- 1-Pyrroline-4-hydroxy-2-carboxylate <=> 2,5-Dioxopentanoate. 1-Pyrroline-4-hydroxy-2-carboxylate + H2O <=> 2,5-Dioxopentanoate + Ammonia (R02280, EC 3.5.4.22). Catalysed by 1-pyrroline-4-hydroxy-2-carboxylate deaminase: K7C20_03170, K7C20_36875.
- 2,5-Dioxopentanoate <=> 2-Oxoglutarate. 2,5-Dioxopentanoate + NADP+ + H2O <=> 2-Oxoglutarate + NADPH + H+ (R00264, EC 1.2.1.3). Catalysed by aldehyde dehydrogenase (NAD+): K7C20_07510, K7C20_11145, K7C20_20815, K7C20_23340, K7C20_30245.
- delta-Carotene <=> alpha-Carotene (R06962, EC 5.5.1.19). Catalysed by lycopene beta-cyclase: K7C20_35120.
- Prephenate <=> 3-(4-Hydroxyphenyl)pyruvate. Prephenate + NAD+ <=> 3-(4-Hydroxyphenyl)pyruvate + CO2 + NADH + H+ (R01728, EC 1.3.1.12). Catalysed by prephenate dehydrogenase: K7C20_08240.
- Benzyl alcohol <=> Benzaldehyde. Benzyl alcohol + NAD+ <=> Benzaldehyde + NADH + H+ (R01763, EC 1.1.1.90). Catalysed by aryl-alcohol dehydrogenase: K7C20_00875.
- L-Ornithine <=> D-Ornithine (R00672, EC 5.1.1.10). Catalysed by amino-acid racemase: K7C20_01730.
- L-Arogenate <=> L-Phenylalanine. L-Arogenate <=> L-Phenylalanine + H2O + CO2 (R00691, EC 4.2.1.51, 4.2.1.91). Catalysed by cyclohexadienyl dehydratase: K7C20_29475; prephenate dehydratase: pheA.
- N-Acetyl-D-mannosamine <=> N-Acetylneuraminate. N-Acetylneuraminate + Orthophosphate <=> N-Acetyl-D-mannosamine + Phosphoenolpyruvate + H2O (R01804, EC 2.5.1.56). Catalysed by N-acetylneuraminate synthase: K7C20_23210.
- L-Glutamate 5-semialdehyde <=> L-Glutamate. L-Glutamate 5-semialdehyde + NADP+ + H2O <=> L-Glutamate + NADPH + H+ (R13148, EC 1.2.1.88). Catalysed by 1-pyrroline-5-carboxylate dehydrogenase: pruA (K7C20_26115).
- Nitrite <=> Ammonia. Ammonia + 3 NAD+ + 2 H2O <=> Nitrite + 3 NADH + 3 H+ (R00787, EC 1.7.1.15). Catalysed by nitrite reductase (NADH) large subunit: nirB (K7C20_11965); nitrite reductase (NADH) small subunit: nirD (K7C20_11970).
- Starch <=> D-Glucose 1-phosphate. Starch + Orthophosphate <=> Amylose + D-Glucose 1-phosphate (R02111, EC 2.4.1.1). Catalysed by 4-alpha-glucanotransferase: malQ (K7C20_12855); pullulanase: pulA (K7C20_10545).
- Hexadecanoic acid <=> Palmitoyl-CoA. ATP + Hexadecanoic acid + CoA <=> AMP + Palmitoyl-CoA + Diphosphate (R01280, EC 6.2.1.3). Catalysed by long-chain-fatty-acid---CoA ligase: K7C20_04620, K7C20_07420, K7C20_10130, K7C20_12420, K7C20_13635, K7C20_17080, K7C20_30430, K7C20_31405, K7C20_36640.
- Ubiquinone + NADH + H+ => Ubiquinol + NAD+. Ubiquinone + NADH + H+ + 4 H+ <=> Ubiquinol + NAD+ + 4 H+ (R11945, EC 7.1.1.2). Catalysed by NADH-quinone oxidoreductase subunit A: K7C20_16850, K7C20_17010; NADH-quinone oxidoreductase subunit B: K7C20_16845, K7C20_17005; NADH-quinone oxidoreductase subunit C: K7C20_16840, K7C20_17000; NADH-quinone oxidoreductase subunit D: K7C20_16995, K7C20_20965; NADH-quinone oxidoreductase subunit E: nuoE (K7C20_16990); NADH-quinone oxidoreductase subunit F: nuoF (K7C20_16985); NADH-quinone oxidoreductase subunit G: K7C20_16980; NADH-quinone oxidoreductase subunit H: K7C20_16835, nuoH (K7C20_16975); NADH-quinone oxidoreductase subunit I: K7C20_16830, nuoI (K7C20_16970); NADH-quinone oxidoreductase subunit J: K7C20_16825, K7C20_16965; NADH-quinone oxidoreductase subunit K: nuoK (K7C20_16820), nuoK (K7C20_16960); NADH-quinone oxidoreductase subunit L: K7C20_16815, nuoL (K7C20_16955); NADH-quinone oxidoreductase subunit M: K7C20_16810, K7C20_16950; NADH-quinone oxidoreductase subunit N: K7C20_16805, nuoN (K7C20_16945).
- D-Ribose 5-phosphate <=> 5-Phospho-alpha-D-ribose 1-diphosphate. ATP + D-Ribose 5-phosphate <=> AMP + 5-Phospho-alpha-D-ribose 1-diphosphate (R01049, EC 2.7.6.1). Catalysed by ribose-phosphate pyrophosphokinase: prs (K7C20_05020), K7C20_15245.
- D-Ribose 5-phosphate + D-Glyceraldehyde 3-phosphate + L-Glutamine <=> Pyridoxal phosphate. D-Ribose 5-phosphate + D-Glyceraldehyde 3-phosphate + L-Glutamine <=> Pyridoxal phosphate + L-Glutamate + 3 H2O + Orthophosphate (R10089, EC 4.3.3.6). Catalysed by pyridoxal 5'-phosphate synthase pdxS subunit: pdxS (K7C20_06365); pyridoxal 5'-phosphate synthase pdxT subunit: pdxT (K7C20_06360).
- 2-Oxoadipate <=> Glutaryl-CoA. 2-Oxoadipate + CoA + NAD+ <=> Glutaryl-CoA + CO2 + NADH + H+ (R01933, EC 1.2.1.-). Catalysed by dihydrolipoyl dehydrogenase: lpdA.
- Cadaverine <=> N-Hydroxycadaverine. Cadaverine + FADH2 + Oxygen <=> N-Hydroxycadaverine + FAD + H2O (R13598, EC 1.14.13.-). Catalysed by putrescine/cadaverine/1,3-diaminopropane N-hydroxylase: K7C20_08415, K7C20_09455.
- Malonyl-[acyl-carrier protein] + Hexadecanoyl-[acp] <=> 3-Oxostearoyl-[acp]. Hexadecanoyl-[acp] + Malonyl-[acyl-carrier protein] <=> 3-Oxostearoyl-[acp] + Acyl-carrier protein + CO2 (R07762, EC 2.3.1.179). Catalysed by 3-oxoacyl-[acyl-carrier-protein] synthase II: K7C20_11675, K7C20_14850, K7C20_18265, K7C20_33590.
- 3-Oxostearoyl-[acp] <=> (3R)-3-Hydroxyoctadecanoyl-[acyl-carrier protein]. 3-Oxostearoyl-[acp] + NADPH + H+ <=> (3R)-3-Hydroxyoctadecanoyl-[acyl-carrier protein] + NADP+ (R07763, EC 1.1.1.100). Catalysed by 3-oxoacyl-[acyl-carrier protein] reductase: K7C20_03240, fabG, K7C20_07150, K7C20_08715, K7C20_15055, K7C20_24765, K7C20_27135, K7C20_28715, K7C20_29870, K7C20_33895, K7C20_34350.
- Octanoic acid <=> [Lipoyl-carrier protein E2]-N6-octanoyl-L-lysine. ATP + Octanoic acid + Lipoyl-carrier protein E2 <=> [Lipoyl-carrier protein E2]-N6-octanoyl-L-lysine + AMP + Diphosphate (R12429, EC 6.3.1.20). Catalysed by lipoate---protein ligase: K7C20_29940.
- Retinol <=> Retinal. Retinol + NAD+ <=> Retinal + NADH + H+ (R02124, EC 1.1.1.1). Catalysed by S-(hydroxymethyl)glutathione dehydrogenase / alcohol dehydrogenase: K7C20_07505, K7C20_11050; alcohol dehydrogenase, propanol-preferring: K7C20_03085.
- CoA <=> Acyl-carrier protein. CoA + Apo-[acyl-carrier protein] <=> Adenosine 3',5'-bisphosphate + Acyl-carrier protein (R01625, EC 2.7.8.7, 2.7.8.-). Catalysed by holo-[acyl-carrier protein] synthase: K7C20_16440; 4'-phosphopantetheinyl transferase: K7C20_18225, K7C20_32725.
- Hexadecanoyl-[acp] <=> Hexadecenoyl-[acyl-carrier protein]. Hexadecanoyl-[acp] + 2 Reduced ferredoxin + Oxygen + 2 H+ <=> Hexadecenoyl-[acyl-carrier protein] + 2 Oxidized ferredoxin + 2 H2O (R08161, EC 1.14.19.2). Catalysed by acyl-[acyl-carrier protein] desaturase: K7C20_12840.
- Acetoacetyl-CoA <=> Acetoacetate. ATP + Acetoacetate + CoA <=> AMP + Diphosphate + Acetoacetyl-CoA (R01357, EC 6.2.1.16). Catalysed by acetoacetyl-CoA synthetase: K7C20_04340.
- Acetoacetyl-CoA <=> (S)-3-Hydroxybutanoyl-CoA. (S)-3-Hydroxybutanoyl-CoA + NADP+ <=> Acetoacetyl-CoA + NADPH + H+ (R01976, EC 1.1.1.157). Catalysed by 3-hydroxybutyryl-CoA dehydrogenase: K7C20_06785, K7C20_18780, K7C20_25395, K7C20_30110.
D-galacturonate degradation II
- H+ + 5-Dehydro-4-deoxy-D-glucarate -> H2O + CO2 + 2,5-Dioxopentanoate in the cytosol. 5-Dehydro-4-deoxy-D-glucarate hydro-lyase (decarboxylating) (EC 4.2.1.41), no gene assigned.
- H2O + NADP + 2,5-Dioxopentanoate <-> 2 H+ + 2-Oxoglutarate + NADPH in the cytosol. 2,5-dioxopentanoate:NADP+ 5-oxidoreductase (EC 1.2.1.26), encoded by BCPNCO_18690.

D-glucarate degradation II
- H+ + 5-Dehydro-4-deoxy-D-glucarate -> H2O + CO2 + 2,5-Dioxopentanoate in the cytosol. 5-Dehydro-4-deoxy-D-glucarate hydro-lyase (decarboxylating) (EC 4.2.1.41), no gene assigned.
- H2O + NADP + 2,5-Dioxopentanoate <-> 2 H+ + 2-Oxoglutarate + NADPH in the cytosol. 2,5-dioxopentanoate:NADP+ 5-oxidoreductase (EC 1.2.1.26), encoded by BCPNCO_18690.

D-glucuronate degradation II
- H+ + 5-Dehydro-4-deoxy-D-glucarate -> H2O + CO2 + 2,5-Dioxopentanoate in the cytosol. 5-Dehydro-4-deoxy-D-glucarate hydro-lyase (decarboxylating) (EC 4.2.1.41), no gene assigned.
- H2O + NADP + 2,5-Dioxopentanoate <-> 2 H+ + 2-Oxoglutarate + NADPH in the cytosol. 2,5-dioxopentanoate:NADP+ 5-oxidoreductase (EC 1.2.1.26), encoded by BCPNCO_18690.

D-xylose degradation III
- H2O + NADP + 2,5-Dioxopentanoate <-> 2 H+ + 2-Oxoglutarate + NADPH in the cytosol. 2,5-dioxopentanoate:NADP+ 5-oxidoreductase (EC 1.2.1.26), encoded by BCPNCO_18690.
- D-Xylonate -> H2O + 2-Dehydro-3-deoxy-D-xylonate in the cytosol. D-Xylonate hydro-lyase (EC 4.2.1.82), encoded by BCPNCO_16170 or BCPNCO_18425.

L-lyxonate degradation
- H2O + NADP + 2,5-Dioxopentanoate <-> 2 H+ + 2-Oxoglutarate + NADPH in the cytosol. 2,5-dioxopentanoate:NADP+ 5-oxidoreductase (EC 1.2.1.26), encoded by BCPNCO_18690.

D-xylose degradation V
- H2O + NADP + 2,5-Dioxopentanoate <-> 2 H+ + 2-Oxoglutarate + NADPH in the cytosol. 2,5-dioxopentanoate:NADP+ 5-oxidoreductase (EC 1.2.1.26), encoded by BCPNCO_18690.
- D-Xylonate -> H2O + 2-Dehydro-3-deoxy-D-xylonate in the cytosol. D-Xylonate hydro-lyase (EC 4.2.1.82), encoded by BCPNCO_16170 or BCPNCO_18425.

FeMo cofactor biosynthesis
- H+ + CoA + Homocitrate <-> H2O + 2-Oxoglutarate + Acetyl-CoA in the cytosol. acetyl-CoA:2-oxoglutarate C-acetyltransferase (thioester-hydrolysing, carboxymethyl forming) (EC 2.3.3.14, 4.1.3.21), encoded by BCPNCO_01455.

oxalate degradation IV
- 2 H+ + O2 + Oxalate -> 2 CO2 + H2O2 in the cytosol. oxalate:oxygen oxidoreductase (EC 1.2.3.4), encoded by BCPNCO_14665.

UDP-beta-L-rhamnose biosynthesis
- UDP-glucose -> H2O + UDP-4-oxo-6-deoxy-D-glucose in the cytosol. UDP-glucose 4,6-hydro-lyase (UDP-4-dehydro-6-deoxy-D-glucose-forming) (EC 4.2.1.76), encoded by BCPNCO_11250.

glycine degradation (Stickland reaction)
- ATP + Acetate <-> ADP + Acetylphosphate in the cytosol. ATP:acetate phosphotransferase (EC 2.7.2.1), encoded by BCPNCO_09000.
One subsystem of AGORA2 Streptococcus pneumoniae EU NP05, a genome-scale metabolic model of Streptococcus pneumoniae EU NP05, version 2.01: 10 reactions and 9 genes.

reaction | equation | compartment | EC | gene rule | PMID
3,4-Dihydroxy-2-butanone-4-phosphate synthase | D-ribulose 5-phosphate(2-) -> 3,4-dihydroxy-2-butanone 4-phosphate + Formate + H+ | cytosol | 4.1.99.12 | 760881.3.171_6.peg | -
riboflavin synthase | 4-(1-D-Ribitylamino)-5-aminouracil + 3,4-dihydroxy-2-butanone 4-phosphate -> 6,7-Dimethyl-8-(1-D-ribityl)lumazine + 2 H2O + phosphate | cytosol | 2.5.1.9 | 760881.3.170_8.peg | -
riboflavin synthase | 2 6,7-Dimethyl-8-(1-D-ribityl)lumazine -> 4-(1-D-Ribitylamino)-5-aminouracil + Riboflavin | cytosol | 2.5.1.9 | 760881.3.172_10.peg | -
Riboflavin Kinase | ATP + Riboflavin -> ADP + FMN + H+ | cytosol | 2.7.1.26 | 760881.3.1029_19_17.peg | -
FMN Adenylyltransferase | ATP + FMN + H+ -> FAD + Diphosphate | cytosol | 2.7.7.2 | 760881.3.1029_19_17.peg | -
diaminohydroxyphosphoribosylaminopryrimidine deaminase (25drapp) | 2,5-Diamino-6-(ribosylamino)-4-(3H)-pyrimidinone 5-phosphate + H2O + H+ -> 5-Amino-6-(5-phosphoribosylamino)uracil + Ammonium | cytosol | 3.5.4.26 | 760881.3."173_2_5.peg or 760881.3.174_2_5".peg | -
5-amino-6-(5-phosphoribosylamino)uracil reductase | 5-Amino-6-(5-phosphoribosylamino)uracil + H+ + NADPH -> 5-Amino-6-(5-phosphoribitylamino)uracil + NADP+ | cytosol | 1.1.1.193 | 760881.3."173_2_5.peg or 760881.3.174_2_5".peg | -
Ferroxidase | 4 Fe2+ + 4 H+ + O2 -> 4 Fe3+ + 2 H2O | cytosol | 1.16.3.1 | CN25_RS10545 | -
GTP cyclohydrolase II | GTP + 3 H2O -> 2,5-Diamino-6-hydroxy-4-(5-phosphoribosylamino)-pyrimidine + Formate + 2 H+ + Diphosphate | cytosol | 3.5.4.25 | 760881.3.171_6.peg | -
GTP diphosphokinase | ATP + GTP -> AMP + Guanosine 3-diphosphate 5-triphosphate + H+ | cytosol | 2.7.6.5 | CN25_RS10825 or CN25_RS08285 | -

Genes: 760881.3."173_2_5.peg, 760881.3.174_2_5".peg, 760881.3.171_6.peg, CN25_RS10545, 760881.3.1029_19_17.peg, CN25_RS10825, CN25_RS08285, 760881.3.170_8.peg, 760881.3.172_10.peg

Subsystem: Vitamin B2 metabolism
Cardiolipin Biosynthesis CL(10:0/15:1(9Z)/18:0/25:1(9Z)) (PW005095)

Organism: Saccharomyces cerevisiae S288C
Source: YMDB

Reactions of these enzymes among the pathway's metabolites
1. PA(10:0/15:1(9Z)) + Hydrogen Ion + Cytidine triphosphate => Pyrophosphate + CDP-DG(10:0/15:1(9Z)); enzyme: Phosphatidate cytidylyltransferase (CDS1), Phosphatidate cytidylyltransferase, mitochondrial (TAM41)
2. CDP-DG(10:0/15:1(9Z)) + Glycerol 3-phosphate => PGP(16:0/16:0) + Hydrogen Ion + Cytidine monophosphate; enzyme: CDP-diacylglycerol--glycerol-3-phosphate 3-phosphatidyltransferase (PGS1)
3. PGP(16:0/16:0) + water => phosphate + PG(16:0/16:0); enzyme: Phosphatidylglycerophosphatase GEP4, mitochondrial (GEP4)
4. PG(16:0/16:0) + CDP-DG(18:0/25:1(9Z)) => Cytidine monophosphate + Hydrogen Ion + CL(10:0/15:1(9Z)/18:0/25:1(9Z)); enzyme: Cardiolipin synthase (CRD1)
5. CL(10:0/15:1(9Z)/18:0/25:1(9Z)) => 1-MLCL(0:0/10:0/15:1(9Z)/18:0); enzyme: Cld1p (N1P9W4)
6. 2-MLCL(10:0/15:1(9Z)/18:0/0:0) => CL(10:0/15:1(9Z)/18:0/25:1(9Z)); enzyme: Taz1p (N1NWI7)

Proteins
Probable 1-acyl-sn-glycerol-3-phosphate acyltransferase (SLC1, YDL052C, P33333); Glycerol-3-phosphate O-acyltransferase 1 (GPT1, YBL011W, P32784); Glycerol-3-phosphate O-acyltransferase 2 (GPT2, YKR067W, P36148); Lysophospholipid acyltransferase (ALE1, YOR175C, Q08548); CDP-diacylglycerol--glycerol-3-phosphate 3-phosphatidyltransferase (PGS1, YCL004W, P25578); Phosphatidate cytidylyltransferase (CDS1, YBR029C, P38221); Cardiolipin synthase (CRD1, YDL142C, Q07560); Lipase 5 (TGL5, YOR081C, Q12043); Lipase 4 (TGL4, YKR089C, P36165); Phosphatidylglycerophosphatase GEP4, mitochondrial (GEP4, YHR100C, P38812); Taz1p (N1NWI7); Cld1p (N1P9W4); Mitochondrial distribution and morphology protein 35 (MDM35, YKL053C-A, O60200); Mitochondrial distribution and morphology protein 10 (MDM10, YAL010C, P18409); Maintenance of mitochondrial morphology protein 1 (MMM1, YLL006W, P41800); Mitochondrial distribution and morphology protein 34 (MDM34, YGL219C, P53083); Phosphatidate cytidylyltransferase, mitochondrial (TAM41, YGR046W, P53230); Protein UPS1, mitochondrial (UPS1, YLR193C, Q05776); Lysophosphatidic acid:oleoyl-CoA acyltransferase 1 (LOA1, YPR139C, Q06508); Mitochondrial distribution and morphology protein 12 (MDM12, YOL009C, Q92328)

Metabolites
Coenzyme A; Glycerol 3-phosphate; Pyrophosphate; LPA(16:0/0:0); Cytidine triphosphate; Palmityl-CoA; Dihydroxyacetone phosphate; Cytidine monophosphate; NADPH; NADP; hexadec-2-enoyl-CoA; palmitoyl-CoA; hydron; water; phosphate; PA(16:0/16:1(9Z)); CL(10:0/15:1(9Z)/18:0/25:1(9Z)); 1-MLCL(0:0/10:0/15:1(9Z)/18:0); 2-MLCL(10:0/15:1(9Z)/18:0/0:0); CDP-DG(10:0/15:1(9Z)); CDP-DG(18:0/25:1(9Z)); PA(10:0/15:1(9Z)); PGP(16:0/16:0); PG(16:0/16:0); Glycerone phosphate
-.-.-
WORK ORDER: The word "aminouracil" appears in how many lines of the data? Answer with only the number.

TASK RESPONSE: 2